THE minimum electoral reform agenda was missed in the passage of the 20th Amendment. In a volatile political environment at the ‘desire’ of the Supreme Court, parliament evaluated electoral laws but came short of real electoral reforms. Here was a unique opportunity to include in the 20th Amendment the recommendations of the electoral reform caucus of parliament but unfortunately we didn’t see that happening. I had personally been leading one of those caucuses in my parliamentary days and so I am eyewitness to the wealth of superb recommendations parliamentarians from all sides of the divide could have included in the 20th Amendment. The 20th Amendment is being hailed by parliamentarians as creating the democratic way to producing a caretaker government.

In developed democracies there is hardly a concept of caretaker governments because the job of conducting elections belongs to an independent election commission. Considering the fact that we have been born in a tradition of mistrust of the outgoing government over conducting free and fair elections, and military coups our Election Commission has never been independent. As such progressive politicians like us have a responsibility to push two types of electoral reforms: firstly those that define a neutral caretaker government and secondly those that enhance the powers of the Election Commission. Any change driven political party would have been expected to give this reformist agenda but unfortunately they are equally full of political fluff. Here is the reformist agenda that all parties should consider as derived out of the informal parliamentary electoral caucus.

Firstly the concept of neutral should have been defined as all those ministers who: 1) will be treated as government officials in terms of rules and regulations 2) will not be able to contest elections for two years 3) will not have explicit political affiliations. The methodology to choose the caretaker PM and CMs is causing much grief outside parliament. Firstly technically there is nothing wrong with leaving the decision with the Leaders of the House and Opposition. Legally that involves all of parliament. Unfortunately, in practice in Pakistan, often the Leader of the Opposition only represents the largest opposition party versus all the political forces of opposition. Nonetheless this methodology could have been made foolproof by having a committee of all parliamentary party heads thus reducing the chance of mistrust.

Secondly those political parties outside parliament are claiming that they have not been consulted. Those parties which are hundreds in numbers cannot technically be consulted and accommodated so their grief is slightly overrated. Some of them think they have more of a right to be consulted than others, which is legally wrong since all of them are equal in status in terms of the law.
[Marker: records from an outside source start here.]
An enzyme

## Reaction
* ATP + 3-phospho-D-glycerate = ADP + 3-phospho-D-glyceroyl phosphate

## Reactions in KEGG
* ATP + 3-Phospho-D-glycerate <=> ADP + 3-Phospho-D-glyceroyl phosphate (R01512)

## Substrates
* ATP; 3-phospho-D-glycerate

## Products
* ADP; 3-phospho-D-glyceroyl phosphate

## Pathways
* Glycolysis / Gluconeogenesis (map00010)
* Carbon fixation in photosynthetic organisms (map00710)
* Metabolic pathways (map01100)
* Biosynthesis of secondary metabolites (map01110)
* Microbial metabolism in diverse environments (map01120)

Name of this enzyme: phosphoglycerate kinase
EC 2.7.2.3
Class: Transferases > Transferring phosphorus-containing groups > Phosphotransferases with a carboxy group as acceptor
Systematic name: ATP:3-phospho-D-glycerate 1-phosphotransferase
Also called: PGK; 3-PGK; ATP-3-phospho-D-glycerate-1-phosphotransferase; ATP:D-3-phosphoglycerate 1-phosphotransferase; 3-phosphoglycerate kinase; 3-phosphoglycerate phosphokinase; 3-phosphoglyceric acid kinase; 3-phosphoglyceric acid phosphokinase; 3-phosphoglyceric kinase; glycerate 3-phosphate kinase; glycerophosphate kinase; phosphoglyceric acid kinase; phosphoglyceric kinase; phosphoglycerokinase

## Orthologs
* phosphoglycerate kinase (PGK, pgk, K00927): human PGK1, PGK2; budding yeast PGK1; Arabidopsis AT1G56190, PGK, PGK1; E. coli pgk

## History
* EC 2.7.2.3 created 1961
A KEGG ortholog group

Pathways
* Long-term depression (map04730)

Functional classification
* KEGG Orthology (KO) > Brite Hierarchies > Protein families: signaling and cellular processes > GTP-binding proteins
* GTP-binding proteins > Heterotrimeric G-proteins > Alpha Subunits > Alpha type 1 (Gi/o) [OT]

This ortholog is guanine nucleotide-binding protein G(z) subunit alpha.
KEGG ortholog K04535
Symbol: GNAZ

Genes in model organisms
* Homo sapiens (human): GNAZ
* Mus musculus (house mouse): Gnaz
* Rattus norvegicus (rat): Gnaz
* Danio rerio (zebrafish): gnaz

References
* Milligan G and Kostenis E. Heterotrimeric G-proteins: a short history. Br J Pharmacol 147 Suppl 1:S46-55 (2006) doi:10.1038/sj.bjp.0706405
* Wettschureck N and Offermanns S. Mammalian G proteins and their cell type specific functions. Physiol Rev 85:1159-204 (2005) doi:10.1152/physrev.00003.2005
Transcription factor: BARX2 (BARX homeobox 2)
Organism: Homo sapiens
Source: CollecTRI
Content: signed transcription factor to target gene interactions collected from curated and text-mined resources

Activated targets (6):
- CCND1 (cyclin D1): GEREDB; PMID 20657655
- CDH6 (cadherin 6): ExTRI, GEREDB; PMID 11585719, 15034005
- FGF12 (fibroblast growth factor 12): GOA; PMID 14744868
- MMP9 (matrix metallopeptidase 9): GEREDB; PMID 16636675
- MYOD1 (myogenic differentiation 1): GEREDB; PMID 19269978
- SMN2 (survival of motor neuron 2, centromeric): ExTRI, NTNU curated; PMID 19269978

Targets with no sign in the literature, counted as activated by default (10):
- BARX2 (BARX homeobox 2): ExTRI; PMID 15728386
- TIMP1 (TIMP metallopeptidase inhibitor 1): ExTRI; PMID 16636675
- TIMP3 (TIMP metallopeptidase inhibitor 3): ExTRI; PMID 16636675
- ESR1 (estrogen receptor 1): TRRUST; PMID 16636675
- SOX5 (SRY-box transcription factor 5): GEREDB; PMID 16636675
- HSPA9 (heat shock protein family A (Hsp70) member 9): GEREDB; PMID 16636675
- ACTA2 (actin alpha 2, smooth muscle): NTNU curated; PMID 19269978
- RBM15 (RNA binding motif protein 15): GEREDB; PMID 16636675
- L1CAM (L1 cell adhesion molecule): ExTRI, GEREDB; PMID 15034005, 9122247
- NCAM1 (neural cell adhesion molecule 1): ExTRI, GEREDB; PMID 10781615, 15034005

The correct approach would have been to make the Election Commission more independent and for that the following could have been done: 1) Establish in election law that the Election Commission will have final approval over rules and regulations on the conduct of elections. 2) Establish in election law that the ECP will have the authority to alter its organisational structure and to manage its own budget, giving it authority to approve that budget, maintain accounts, create posts, and authorise supplementary grants. 3A) Establish in election law that the ECP will have the authority to appoint District Returning Officers and Returning Officers from among all citizens. 3B) Establish in election law that the ECP will have full authority over seconded staff to direct, sanction, and remove such staff while conducting elections on its behalf. 3C) Establish in election law that serving judges of superior and subordinate judiciary shall not be assigned the responsibilities as District Returning Officer and Returning Officers. 4A) Establish in election law that the government entities will not become involved in electoral processes without specific direction from the Election Commission of Pakistan. 4B) Establish in election law the suspension of any public functionary who during an election, fails to comply with the directives of the ECP, despite notice. 4C) Establish in election law that Presiding Officers will have the authority over police and security forces in enforcing rules at polling stations. 5) Establish in election law that subject to reasonable restrictions, the ECP must allow public access to its records, meetings and allow for public consultation in decision-making processes. 6) Establish in election law that the ECP must issue regular reports to parliament annually and following each general election.

There are many other ways to making elections free and fair but those are not directly related to making Election Commission independent. The bottom line is the 20th Amendment is a reasonable start. However, it’s not logical that the effort was not comprehensive considering the consensus reached in the caucus. Maybe Senate can rectify the Assembly’s misses in the 20th Amendment.